The doctor had expressed gratification at the increasing vitality of his patient. And on the Wednesday, he said that he should not call again for three days, unless he were sent for. He congratulated Susan upon her devotion and skill with unmistakable sincerity.

In the afternoon, the morning's drizzle became a downpour, and the Avon escaped from its banks. If such rain continued, the Yellam cottage would soon become an island. Susan was not disturbed by this. Nothing mattered; nothing distracted her save the overpowering determination to put Fancy on her feet again. Fancy would a.s.sume control of her child.

And then an old woman would sit down, fold her hands, and await the end.

Her premature conviction that Fancy would die and that she would live had been modified on reflection. Susan held theories about life and work. Before the war she had contended that folks were called when their work was done. A few rotten apples might stick to the tree, but they proved the general rule. Fruit fell to the ground when ripe.

Satisfied in her mind that she would save Fancy by her own undivided efforts, Mrs. Yellam contemplated with grim satisfaction her approaching decease. She regarded herself as dead. She could survey with detachment what was left of the Susan who rose early, waited diligently upon Fancy, ate her meals (without any pleasure in them) and lay down to troubled sleep. So chilled was she in mind, soul and body, that she noticed without regret that Solomon, the faithful Solomon, too affectionate, too demonstrative to a hard old flint, had transferred his allegiance to Fancy. The dog lay at the foot of her bed night and day. Fancy talked to him about Alfred, not about Lizzie Alfreda, because Solomon was jealous.

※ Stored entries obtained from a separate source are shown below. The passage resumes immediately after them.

# primary effusion lymphoma cell line

Organism: Homo sapiens
Source: Harmonizome dataset TISSUES Text-mining Tissue Protein Expression Evidence Scores
Set type: tissue
Association: protein-tissue associations from automated text-mining of biomedical literature
Measurement: association by text-mining

Primary effusion lymphoma (PEL) is a peculiar type of B cell non-Hodgkin lymphoma (NHL) that has been recently recognized as an individual clinico-pathologic category based on the consistent infection of the tumor clone by human herpesvirus type-8 (HHV-8) and the distinctiveness of its clinical and biologic features. Although immunogenotypic studies have confirmed that PEL belongs in all cases to the B cell lineage, the overwhelming majority of cases exhibit a non-B, non-T (ie indeterminate) phenotype, lacking expression of surface immunoglobulins and common B cell associated antigens. (BRENDA Tissue and Enzyme Source Ontology, BTO_0002719)

Genes (116):
- VIL1 (villin 1)
- CHMP2A (charged multivesicular body protein 2A)
- FAM120C (family with sequence similarity 120 member C)
- DNAJB11 (DnaJ heat shock protein family (Hsp40) member B11)
- SECTM1 (secreted and transmembrane 1)
- SRP72 (signal recognition particle 72)
- WARS1 (tryptophanyl-tRNA synthetase 1)
- IL6 (interleukin 6)
- CORO1C (coronin 1C)
- RPL34 (ribosomal protein L34)
- IRF4 (interferon regulatory factor 4)
- DDX24 (DEAD-box helicase 24)
- IKBKB (inhibitor of nuclear factor kappa B kinase subunit beta)
- MNDA (myeloid cell nuclear differentiation antigen)
- KCP (kielin cysteine rich BMP regulator)
- DHFR (dihydrofolate reductase)
- CDK6 (cyclin dependent kinase 6)
- CDKN1B (cyclin dependent kinase inhibitor 1B)
- POU2AF1 (POU class 2 homeobox associating factor 1)
- CORO1A (coronin 1A)
- RNF31 (ring finger protein 31)
- SKP2 (S-phase kinase associated protein 2)
- HAX1 (HCLS1 associated protein X-1)
- NUP153 (nucleoporin 153)
- JAK3 (Janus kinase 3)
- FLT1 (fms related receptor tyrosine kinase 1)
- XIAP (X-linked inhibitor of apoptosis)
- TNFSF10 (TNF superfamily member 10)
- NFKBIA (NFKB inhibitor alpha)
- BRD4 (bromodomain containing 4)
- ANG (angiogenin)
- IFNA1 (interferon alpha 1)
- PAX5 (paired box 5)
- PABPC1 (poly(A) binding protein cytoplasmic 1)
- RBSN (rabenosyn, RAB effector)
- DGCR8 (DGCR8 microprocessor complex subunit)
- CCND2 (cyclin D2)
- CASP8 (caspase 8)
- DAXX (death domain associated protein)
- BAD (BCL2 associated agonist of cell death)
- TSG101 (tumor susceptibility 101)
- PRDM1 (PR/SET domain 1)
- DROSHA (drosha ribonuclease III)
- CDK4 (cyclin dependent kinase 4)
- ITGAL (integrin subunit alpha L)
- HSP90AB1 (heat shock protein 90 alpha family class B member 1)
- VEGFA (vascular endothelial growth factor A)
- TRAF1 (TNF receptor associated factor 1)
- CDK2 (cyclin dependent kinase 2)
- CD58 (CD58 molecule)
- AKT1 (AKT serine/threonine kinase 1)
- TP53 (tumor protein p53)
- SPI1 (Spi-1 proto-oncogene)
- ICAM1 (intercellular adhesion molecule 1)
- CCR8 (C-C motif chemokine receptor 8)
- ATN1 (atrophin 1)
- CD38 (CD38 molecule)
- PML (PML nuclear body scaffold)
- BAX (BCL2 associated X, apoptosis regulator)
- RNASEL (ribonuclease L)
- VEGFB (vascular endothelial growth factor B)
- PTEN (phosphatase and tensin homolog)
- DNAJB1 (DnaJ heat shock protein family (Hsp40) member B1)
- CASP3 (caspase 3)
- BCL6 (BCL6 transcription repressor)
- TYMS (thymidylate synthetase)
- TAT (tyrosine aminotransferase)
- SHMT1 (serine hydroxymethyltransferase 1)
- RIPK1 (receptor interacting serine/threonine kinase 1)
- MDM2 (MDM2 proto-oncogene)
- CCR5 (C-C motif chemokine receptor 5)
- TNFRSF10B (TNF receptor superfamily member 10b)
- IRF7 (interferon regulatory factor 7)
- MAP2K1 (mitogen-activated protein kinase kinase 1)
- CYCS (cytochrome c, somatic)
- MGMT (O-6-methylguanine-DNA methyltransferase)
- HSP90AA1 (heat shock protein 90 alpha family class A member 1)
- PDLIM7 (PDZ and LIM domain 7)
- CIITA (class II major histocompatibility complex transactivator)
- GSTA3 (glutathione S-transferase alpha 3)
- OSM (oncostatin M)
- GSTA4 (glutathione S-transferase alpha 4)
- GSTA2 (glutathione S-transferase alpha 2)
- CD2 (CD2 molecule)
- GSTA1 (glutathione S-transferase alpha 1)
- PPIG (peptidylprolyl isomerase G)
- BIRC2 (baculoviral IAP repeat containing 2)
- ICAM2 (intercellular adhesion molecule 2)
- CYP2B6 (cytochrome P450 family 2 subfamily B member 6)
- NOTCH1 (notch receptor 1)
- PIK3CA (phosphatidylinositol-4,5-bisphosphate 3-kinase catalytic subunit alpha)
- CTNNB1 (catenin beta 1)
- PLAU (plasminogen activator, urokinase)
- CYGB (cytoglobin)
- RPS6 (ribosomal protein S6)
- H2AC20 (H2A clustered histone 20)
- H2AC18 (H2A clustered histone 18)
- H2AC19 (H2A clustered histone 19)
- KRT19 (keratin 19)
- HNF1A (HNF1 homeobox A)
- CDKN2A (cyclin dependent kinase inhibitor 2A)
- IL18 (interleukin 18)
- CFTR (CF transmembrane conductance regulator)
- ACTB (actin beta)
- ACTG1 (actin gamma 1)
- CDKN1A (cyclin dependent kinase inhibitor 1A)
- CYP1A1 (cytochrome P450 family 1 subfamily A member 1)
- B2M (beta-2-microglobulin)
- INSR (insulin receptor)
- HSPA4 (heat shock protein family A (Hsp70) member 4)
- IL10 (interleukin 10)
- F8 (coagulation factor VIII)
- ALB (albumin)
- IL4 (interleukin 4)
- CD68 (CD68 molecule)
- TF (transferrin)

When Lizzie Alfreda came in, Solomon went for a run in the garden, and heartened himself up by sniffing at various food-stuffs in a delightful state of decomposition. But, oddly enough, he never wandered farther afield. Within half an hour--Lizzie Alfreda's visits were drastically curtailed--he would patter up the wooden stairs, scratch at the door, whine, and be admitted. In a jiffy he was on the bed again, staring hard at Fancy, as if he were a doctor contemplating a change of treatment.

It had been agreed between Hamlin and Mrs. Yellam that Alfred's death should be kept a secret from the villagers till the official notification appeared in the newspapers. But when Uncle walked into the cottage at tea-time, full of cheer despite the weather, and cracking many small jokes about boats and swimmers, Mrs. Yellam simply could not bear it. She said with startling abruptness:

"Habakkuk, I'd break bad news to 'ee gently, if I could. But 'tisn't in me to do it. Alferd be dead."